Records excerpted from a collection
Source: Rummagene, which extracts columns of genes from supplementary tables. Genes are given as human symbols even where the study used another organism, and not in the table's order.
Paper: PMC9369046
Gene lists read by software from the paper's tables and supplementary files (Rummagene). Names were converted to human gene symbols, whatever the organism studied; row order is not kept.

Column: ijms-23-08527.nxml--Human_Ortholog
Caption: Protein kinase A (Pka-C1) [32]. This is significant, because Pka-C1 mutants exhibit enhanced ARM (**Table 2**)  Phenotypic outcome of altered expression of genes involved in ARMHTR1AERC2CAMK2DCASKCDC42DDCINSPDE4BDRD2GRB2ROCK2HTR4PRKACAPRKCEGARNL3RRADLRRC1DBHWASACTR2ACTR3MCUMICU1HRASBRAFDRD5
Genes (26): ACTR2 ACTR3 BRAF CAMK2D CASK CDC42 DBH DDC DRD2 DRD5 ERC2 GARNL3 GRB2 HRAS HTR1A HTR4 INS LRRC1 MCU MICU1 PDE4B PRKACA PRKCE ROCK2 RRAD WAS
Paper: PMC8277837 (part 3 of 3)
Gene lists read by software from the paper's tables and supplementary files (Rummagene). Names were converted to human gene symbols, whatever the organism studied; row order is not kept.

Column: 41598_2021_93845_MOESM1_ESM.xlsx-S6-Unnamed_3
Caption: sample. The descriptive statistics and mapping rates per sample are reported in Supplementary Table **S1**  Supplementary Tables
Genes (575): ABCB6, ABCG1, ABHD15, ACADVL, ACAT2, ACO2, ACTN4, ADAM15, ADGRG6, ADSS2, AEBP1, AGAP6, AHDC1, AK1, AKNA, ALYREF, AMD1, ANGEL1, ANGPT2, ANKRD52, ANKZF1, ANPEP, AP2A2, ARHGAP24, ARHGAP33, ART4, ASB9, ATG9A, ATP1A1, ATP23, ATP5MG, ATP7B, AUTS2, BCAR1, BCLAF1, BIRC2, BMI1, BPNT1, BRWD1, BTBD7, BTG1, BZW1, CABIN1, CAD, CALD1, CAPN10, CASP2, CBX5, CCDC28A, CCNC, CCNYL1, CCT6A, CD276, CDC26, CDC40, CDC42, CDCA7L, CDCP1, CDK5RAP3, CENATAC, CENPT, CEP170, CERCAM, CERS2, CETP, CHKB, CHMP5, CHN2, CHST10, CHST14, CHTF18, CIC, CIDEA, CISD1, CKAP2L, CLCN6, CLIP2, CLN3, CLPTM1, CLSTN1, CNIH1, CNKSR3, COL4A2, COL6A1, COL8A1, CORO7, CRBN, CRCP, CRIPT, CSAD, CTIF, CTSA, CUL9, CWC27, CYB561, CYTH2, DACH1, DAG1, DCHS1, DENND3, DENND4B, DERA, DGCR2, DGKQ, DIDO1, DLG4, DMWD, DNAJB4, DNAJB6, DNM2, DPM1, DPP7, DSTN, DUS1L, DUT, DYNLT2B, DYRK1A, DYSF, EBAG9, ECE1, EFNB1, EGFL7, EIF2A, EIF2AK3, EIF4G2, ELF1, ENG, ENO2, ENTPD6, EP400, EPHA2, ERC1, ERCC8, ESRRA, EVC, EXOC3, EXOSC9, EXTL3, EZH2, FAM156A, FAM156B, FAM162A, FAM177A1, FAM234A, FAM3C, FAM53C, FBXO5, FCF1, FCRLB, FGFR3, FHIP2B, FKBP10, FLNA, FLRT3, FNTA, FOXK1, FRMD8, FUBP1, FXR1, FYTTD1, G0S2, G3BP1, GAA, GABBR1, GALNS, GAR1, GAS6, GATC, GBA2, GCLM, GDF15, GDPD5, GIMAP4, GIT1, GMIP, GMPS, GNA11, GNB4, GOLGA3, GPC2, GPR3, GPSM2, GRB2, GRN, GSDMB, GTF2E2, GTF3C1, H1-2, HACL2, HADH, HAT1, HDDC2, HDLBP, HELZ, HEY1, HHEX, HIP1R, HIRIP3, HMGB1, HMGCS1, HMOX1, HNRNPA1, HNRNPLL, HOXA10, HOXD1, HSPG2, HTT, HYOU1, IDUA, IFFO2, IFT172, IGFBP2, IMPA1, INSIG1, INTS1, INTS6, IPO4, IPO7, IPO9, IRF2BP2, ITGA2, ITGB5, ITPKB, JAZF1, JUP, KHNYN, KIAA0408, KIAA0753, KIF1C, KIF5B, KIFC2, KLF4, KLHL28, KLHL4, KMT5B, KRCC1, LAMB2, LAMB3, LCAT, LDLR, LIME1, LIPG, LMF2, LPAR6, LRFN4, LRRC42, LSM12, LSM8, LTBP3, LTBP4, LTBR, LYSMD2, LZIC, MAFG, MAN2A2, MAN2C1, MAP1A, MAP1B, MAP3K20, MAPK8IP3, MAPKBP1, MAT2B, MATCAP1, MATR3, MBD1, MBOAT7, MBTPS1, MED12, MEF2A, MEGF8, MERTK, METTL21A, MGAT1, MGAT4B, MIB2, MICAL1, MICALL2, MIER1, MIGA2, MKNK1, MKNK2, MLEC, MMP14, MMP2, MNAT1, MNS1, MOB4, MOGS, MRPL32, MRPL50, MSL3, MSMO1, MTPN, MX1, MYBBP1A, MYO3B, MYO9B, NAGLU, NAXD, NBPF3, NCKAP1, NCOR2, NDST1, NECTIN2, NES, NEURL4, NFE2L1, NIP7, NISCH, NIT2, NKTR, NOMO1, NOMO2, NOTCH4, NPDC1, NPR2, NPW, NRCAM, NRROS, NSUN5, NTN4, NUDT1, NUDT9, NUMA1, NUSAP1, OSBPL8, OSTC, OTULIN, P3H3, PBX3, PCGF6, PDGFA, PDGFB, PDIA5, PDPR, PER2, PGAP6, PGGHG, PHF5A, PHKB, PIK3R1, PILRB, PIP5K1C, PKIA, PKIG, PKMYT1, PKN1, PKN3, PLA2G4B, PLAU, PLCG1, PLD6, PLEC, PLEKHB2, PLEKHM1, PLIN5, PLTP, PLXNA3, PLXNB2, PNPLA6, PNPO, POFUT2, POLD1, POLE3, POLR3A, POLRMT, POMT1, POMT2, PPIL3, PPP1R3C, PPP2CA, PREX1, PRKACB, PRKAG2, PRPF18, PRPF40A, PRRC2A, PTGS1, PTGS2, PTHLH, PTPN2, PTPN23, PTPRF, PTPRM, PXN, QSOX1, RAB12, RAB1A, RAB24, RAB2B, RAD21, RAD51AP1, RAI1, RALB, RAP1GDS1, RASA2, RASSF6, RBBP9, RBM12, RBM6, RBMS1, RCAN1, RERE, RFC3, RFNG, RFTN1, RGPD8, RHBDL2, RHOT2, RIOK1, RIOK3, RNF11, RNF44, RPL21, RPL41, RPS6KA3, RPS6KA4, RRAS2, RRM2B, RRP15, RSAD1, RSL24D1, SCAMP1, SCARB1, SCARF1, SDCBP, SEC24C, SEH1L, SELENON, SELENOO, SEMA3A, SEMA3F, SEMA4D, SERPINB2, SERTAD2, SETDB1, SFI1, SFXN1, SGSH, SH2B1, SH3PXD2B, SH3TC1, SHANK3, SIK1, SIN3B, SLC12A4, SLC17A9, SLC19A1, SLC25A24, SLC25A29, SLC36A1, SLC38A10, SLC40A1, SLC45A3, SLC4A11, SLC4A2, SMARCE1, SMC4, SMN1, SMPD1, SMTN, SNAP23, SNPH, SNRNP70, SNX2, SOX13, SPC25, SPCS3, SPG21, SPTAN1, SPTBN5, SRC, SREBF1, SRFBP1, SRRM2, SRSF6, SSTR2, STAB1, STARD3, SUB1, SUGP2, SULF2, SULT1B1, SYF2, SYMPK, TACC3, TAF1C, TAOK2, TARDBP, TBC1D9B, TBCA, TCEA1, TCEAL8, TCF3, TCIRG1, TDRD1, TERF1, TFDP1, TFRC, TIMCC, TIMM23B, TMC6, TMEM131L, TMEM132A, TMEM14B, TMEM14C, TMEM167A, TMEM170A, TMEM39B, TMEM94, TMUB2, TNFRSF1A, TNFRSF25, TNFSF15, TOB1, TPM3, TRA2B, TRIM13, TRIM5, TRUB1, TSC2, TSC22D1, TSC22D4, TSEN15, TTC13, TTC17, TTLL3, TTYH3, TUBGCP2, TUBGCP6, TVP23B, TWSG1, TXNDC11, TYRO3, TYW3, UACA, UBA52, UBE2D2, UBE2F, UBE2Q2, UBQLN3, UNKL, USP1, USP38, USP48, VAMP7, VPS18, VSIG2, WDR27, WDR43, WDR81, WDR90, WWP2, WWTR1, XTBD1, YEATS2, YME1L1, YWHAE, ZFAND6, ZFYVE19, ZMYM3, ZMYM6, ZNF2, ZNF384, ZNF500, ZNF514, ZNF586, ZNF589, ZNF598, ZNF692, ZNF800, ZNF839, ZRANB2, ZSCAN31, ZSWIM8
Column: pone.0047421.s004.xls-Table_S3-List_of_genes_restored_more_than_30_by_LOX-1_antibody
Caption: List of LOX-1 antibody sensitive upregulated and downregulated genes (≥1.5-fold difference, p<0.05) that were defined as those that reversed to control values by more than ≥30%. (XLS)  Click here for additional data file
Paper: PMC5033653 (part 16 of 20)
Gene lists read by software from the paper's tables and supplementary files (Rummagene). Names were converted to human gene symbols, whatever the organism studied; row order is not kept.

Column: NIHMS753666-supplement-2.xlsx-pVA03-GENE_SYMBOLS_CANONICAL
Paper: PMC5886212
Source: Rummagene, which extracts columns of genes from supplementary tables. Genes are given as human symbols even where the study used another organism, and not in the table's order.

Column: ddx416.nxml--Unnamed_1
Caption: rs499697. This analysis revealed 14 SNPs significantly and independently contribute to hair shape variation (**Table 2**)  Multiple logistic regression for SNPs associated with hair shape variation in 6068 Europeans from QIMRTCHHL1ERRFI1/SLC45A1FRAS1OFCC1WNT10APTK6HOXC13PADI3KRTAPPEX14LINC00708/GATA3LGR4TGFALCE3E
Genes (11): LGR4, TGFA, PADI3, ERRFI1, PTK6, PEX14, HOXC13, GATA3, FRAS1, WNT10A, TCHHL1

Column: ddx416.nxml--Gene
Genes (10): FRAS1, WNT10A, PEX14, LGR4, PADI3, TGFA, PTK6, TCHHL1, HOXC13, LCE3E
Paper: PMC7076901
Source: Rummagene, which extracts columns of genes from supplementary tables. Genes are given as human symbols even where the study used another organism, and not in the table's order.

Column: 12906_2020_2823_MOESM1_ESM.docx-1-Gene
Caption: in the TCMSP and screened by OB of 30% or higher and DL of 0.**1**  Additional file 1: Table S1. Information on 44 active compounds of YCHD. Table S2. List of 39 proteins related to hepatitis C. Table S3. Module 1 GO enrichment entry. Table S4. Module 2 GO enrichment entry. Table S5. Module 1 KEGG enrichment entry. Table S6. Module 2 KEGG enrichment entry. Table S7. List of GO enrichment results to the YCHD potential target associated with hepatitis C. Table S8. List of pathway enrichment results to the YCHD potential target associated with hepatitis C
Genes (38): IL6, CYP24A1, ITPA, IFNAR2, CYP27B1, TLR9, SSTR4, IDO1, MMP13, BCL2, FGFR2, IFNA5, IFNA8, MPL, EGFR, LDLR, SLC29A1, MMP2, DGAT1, SLC6A4, IFNAR1, FTO, SCARB1, HLA-B, IFNW1, IL18, MMP1, IFNL3, HLA-C, OASL, VDR, IFNA2, IFNL4, CXCL10, TLR7, CYP2R1, MICB, MMP9

Column: 12906_2020_Article_2823.nxml--Protein
Caption: Based on the combined results in Fig. 4, we obtained **1**  Docking score of active ingredients with potential targets of Yinchenhao DecoctionBCL2CASP8IL6EGFIL10CASP3PK3CGMMP1CXL10RAF1
Genes (8): BCL2, IL6, CASP8, MMP1, EGF, CASP3, RAF1, IL10
Column: Science-365-eaau4732-s002.xlsx-table_S23-Unnamed_13
Caption: Effects of microbiota-directed foods in gnotobiotic animals and undernourished children  Click here for additional data file
Genes (176): ABL1 ABL2 ALK AXL BAZ1B BCR BLK BMX BTC BTK CAMKK2 CDC37 CEP43 CLK1 CLK2 CLK3 CLK4 CNTRL CRIM1 CSF1R CSF2 CSF2RA CSF2RB CSK CUX1 DDR1 DDR2 DSTYK DYRK1A DYRK1B DYRK2 DYRK3 DYRK4 EFEMP1 EFNA3 EFNA4 EFNB3 EGF EGFR EIF2AK2 EPHA1 EPHA10 EPHA2 EPHA3 EPHA4 EPHA5 EPHA6 EPHA7 EPHA8 EPHB1 EPHB2 EPHB3 EPHB4 EPHB6 ERBB2 ERBB3 ERBB4 EREG ERLIN2 FER FES FGF1 FGF10 FGF16 FGF17 FGF18 FGF2 FGF20 FGF22 FGF23 FGF3 FGF4 FGF5 FGF6 FGF7 FGF8 FGF9 FGFR1 FGFR1OP2 FGFR2 FGFR3 FGFR4 FGFRL1 FGR FLT1 FLT3 FLT4 FRK FYN HBEGF HCK HSP90AA1 IGF1R IGF2R IL3 IL3RA IL5 IL5RA INSR INSRR ITK JAK1 JAK2 JAK3 KDR KIT LCK LTK LYN MAP2K1 MAP2K2 MAP2K3 MAP2K4 MAP2K5 MAP2K6 MAP2K7 MATK MELK MERTK MET MST1R MUSK NEK1 NPTN NRG1 NRG2 NRG4 NRP1 NRP2 NTRK1 NTRK2 NTRK3 PDGFRA PDGFRB PDGFRL PEAK1 PKDCC PRAG1 PRKCD PTK2 PTK2B PTK6 RET RIPK2 ROR1 ROR2 ROS1 RYK SCYL1 SRC SRMS STAT5A STAT5B STK16 STYK1 SYK TEC TEK TESK1 TESK2 TIE1 TNK1 TNK2 TRIM24 TRIM27 TTK TTN TWF1 TXK TYK2 TYRO3 WEE1 WEE2 YES1 ZAP70 ZMYM2

Column: Science-365-eaau4732-s002.xlsx-table_S23-Unnamed_14
Caption: Effects of microbiota-directed foods in gnotobiotic animals and undernourished children  Click here for additional data file
Genes (148): ACHE ALPG ALPI ALPL ALPP ART1 ART3 ART4 BCAN BST1 BST2 CA4 CD109 CD14 CD160 CD177 CD2 CD24 CD48 CD52 CD55 CD58 CD59 CDH13 CEACAM5 CEACAM6 CEACAM7 CEACAM8 CFC1 CNTFR CNTN1 CNTN2 CNTN3 CNTN4 CNTN5 CNTN6 CP CPM CRIPTO DPEP1 DPEP2 DPEP3 EFNA1 EFNA2 EFNA3 EFNA4 EFNA5 ENPP6 FCGR3B FOLR1 FOLR2 GAD2 GAS1 GFRA1 GFRA2 GFRA3 GFRA4 GGT1 GGT5 GGT6 GGT7 GGTA1 GGTLC1 GGTLC2 GGTLC3 GML GP1BA GP2 GPC1 GPC2 GPC3 GPC4 GPC5 GPC6 GPIHBP1 HJV HYAL2 ITLN1 IZUMO1R LOC102724197 LPL LSAMP LY6D LY6E LY6G6C LY6G6D LY6H LY6K LYNX1 LYPD1 LYPD2 LYPD3 LYPD4 LYPD5 LYPD6B MDGA1 MDGA2 MELTF MMP17 MMP25 MSLN NCAM1 NEGR1 NRN1 NRN1L NT5E NTM NTNG1 NTNG2 OMG OPCML OTOA PKHD1 PLAUR PLET1 PRND PRNP PRSS21 PRSS41 PSCA RAET1G RAET1L RECK RGMA RGMB RHBG RTN4R RTN4RL1 RTN4RL2 SEMA7A SPACA4 SPAM1 SPRN SVIP TECTA TECTB TEX101 TFPI THY1 TNFRSF10C TREH ULBP1 ULBP2 ULBP3 UMOD VNN1 VNN2 XPNPEP2

Column: Science-365-eaau4732-s002.xlsx-table_S23-Unnamed_15
Caption: Effects of microbiota-directed foods in gnotobiotic animals and undernourished children  Click here for additional data file
Genes (402): ACE2 ACTR2 ACTR3 ACTR3B ACTR3C ADGRB1 ADGRB2 ADGRB3 ADGRL1 ADGRL3 ADNP AGRN AGT AIM2 AJUBA ALOX15 AMIGO1 AMIGO2 AMIGO3 AMOT APC APOA1 APOE ARAP1 ARF6 ARHGEF10 ARHGEF15 ARHGEF5 ARL2 ARPC1A ARPC1B ARPC2 ARPC3 ARPC4 ARPC5 ARPC5L ASIC2 ATAT1 ATM ATR BAG4 BAIAP2 BAIAP2L1 BAIAP2L2 BAX BBC3 BBS4 BCAS3 BCL2L11 BCLAF1 BDNF BID BIK BMF BMP10 BMP7 BRAF BRK1 C15orf62 CAND1 CAPG CARMIL1 CARMIL2 CAV1 CAV3 CBLN1 CBLN2 CCK CCL11 CCL19 CCL21 CCL24 CCL26 CCN2 CCR7 CD36 CDC34 CDC42 CDC42EP1 CDC42EP2 CDC42EP3 CDC42EP4 CDC42EP5 CDH17 CDH2 CDKN1B CEP295 CHD1L CHGA CLASP1 CLASP2 CLIP1 CLRN1 CLSTN1 CLSTN2 CLSTN3 CLTRN CLU CNOT1 CNOT2 CNOT6 CNOT6L COBL COL16A1 CREB1 CSF2 CSF3 CTNNB1 CTTN CUL4A CUL4B CUX2 CXCL13 DAG1 DDB1 DDB2 DLG1 DNM2 DNM3 DPYSL3 EDN1 EEF2K EFNA5 ELAPOR1 EP300 EPB41L5 EPHA1 EPHB1 EPHB2 EPHB3 EPS8L1 EPS8L2 ERCC1 ERCC2 ERCC3 ERCC4 ERCC5 ESPN EVL F2RL1 FAF1 FAS FER FES FHOD1 FLOT1 FLRT1 FLRT2 FLRT3 FMN1 FMR1 FNBP1L FNIP1 FNIP2 FOSL1 FRMD7 FSCN1 FUZ GBP5 GHRL GPM6A GPR65 GPRASP3 GRB2 GSK3B GSN GTF2F2 GTF2H1 GTF2H2 GTF2H3 GTF2H4 GTF2H5 HAP1 HAS3 HCK HDAC4 HDAC6 HNF1A HNF1B HRAS HRG HRK HSP90AA1 HTT HYAL1 ICAM1 ICE1 ID1 IDE IL5 IQGAP2 IRF8 ITGB1BP1 JCHAIN JMY JUN KCTD17 KDR KIRREL1 KISS1R KIT LCP1 LDB2 LIMK1 LIMS1 LINGO2 LPAR1 LRRC24 LRRC4B LRRN1 LRRN3 LRRTM1 LRRTM2 LRRTM3 LRSAM1 LRTM1 LRTM2 MAGEL2 MAGI2 MAPK9 MAPT MECP2 MED25 MIEF2 MIEN1 MITF MLST8 MMP1 MMP3 MNS1 MPP7 MSN MTOR MYLK3 MYOC NCK1 NCK2 NCKAP1 NCKAP1L NEURL1 NF2 NKX2-5 NLGN1 NLGN2 NLGN3 NOX4 NPHS1 NR1H2 NRXN1 NRXN3 NTRK1 NTRK2 NTRK3 OXT OXTR P2RX7 PAK1 PALM PAN2 PAN3 PARP1 PAXIP1 PDCD6IP PFN1 PFN2 PFN3 PHLDB1 PHLDB2 PIEZO1 PIH1D1 PINK1 PIP4K2A PIP4K2B PIP4K2C PLEK PLK4 PLPPR5 PMAIP1 PPM1E PPM1F PPP2R5B PRKCA PRKCE PRKCQ PROX1 PSMC1 PSMC2 PSMC3 PSMC4 PSMC5 PSMC6 PSRC1 PTK2B PTPRJ PYCARD PYDC1 RAB3GAP1 RAB3GAP2 RAC1 RAC2 RACK1 RALA RALB RAPGEF3 RBX1 RGCC RGS2 RHOA RHOQ RICTOR ROCK1 RPA1 RPA2 RPA3 RPS3 S100A10 SAXO1 SCIN SDC1 SDC4 SDCBP SEPTIN9 SERPINF2 SETX SFRP1 SH3GLB1 SLAIN2 SLF1 SLF2 SLITRK1 SLITRK2 SLITRK3 SLITRK4 SLITRK5 SLITRK6 SMAD3 SNX9 SORBS3 SOX9 SPIDR SPIRE1 SPIRE2 SRC SRF SRPX2 STUB1 STX18 SUMO1 SWAP70 SYNDIG1 SYNPO TAC1 TACR1 TAF1 TAL1 TEK TENM1 TENM2 TERF1 TGFB1 TGFB3 TGFBR1 THBS2 TLR4 TLR6 TNF TP53 TPBG TPM1 TPPP TPR TRABD2A TRIM27 TSC1 TSG101 TUBGCP2 TUBGCP3 TUBGCP4 TUBGCP5 TUBGCP6 TWF2 TWIST1 UBE2V2 UNC13B VASP VCP VEGFA VIL1 VPS37B VPS4A VPS4B WASF2 WASHC1 WASHC2C WASL WNT1 WNT10B WNT11 WNT4 WNT7A XPA ZMYND8

Column: Science-365-eaau4732-s002.xlsx-table_S23-Unnamed_16
Caption: Effects of microbiota-directed foods in gnotobiotic animals and undernourished children  Click here for additional data file
Genes (46): ARHGEF5 BBS4 BMP10 CAPG CEP295 CNOT1 CNOT2 CNOT6 CNOT6L CSF2 EDN1 ELAPOR1 EP300 FSCN1 FUZ HAP1 HTT IL5 KCTD17 LCP1 LRSAM1 MAPK9 MNS1 MSN MYLK3 PAN2 PAN3 PDCD6IP PIP4K2A PIP4K2B PIP4K2C PLK4 PROX1 RAB3GAP1 RAB3GAP2 RALB SAXO1 SDC1 SDC4 SDCBP SEPTIN9 SH3GLB1 SRC STX18 TNF VPS4B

* _ACTIVITY_: Working from the data above, extract solely the lines from the one containing "Paper: PMC5886212" through the one containing "Caption: rs499697. This", exactly as they appear, both included.

* _RESULT OF THE TASK_:
Paper: PMC5886212
Source: Rummagene, which extracts columns of genes from supplementary tables. Genes are given as human symbols even where the study used another organism, and not in the table's order.

Column: ddx416.nxml--Unnamed_1
Caption: rs499697. This analysis revealed 14 SNPs significantly and independently contribute to hair shape variation (**Table 2**)  Multiple logistic regression for SNPs associated with hair shape variation in 6068 Europeans from QIMRTCHHL1ERRFI1/SLC45A1FRAS1OFCC1WNT10APTK6HOXC13PADI3KRTAPPEX14LINC00708/GATA3LGR4TGFALCE3E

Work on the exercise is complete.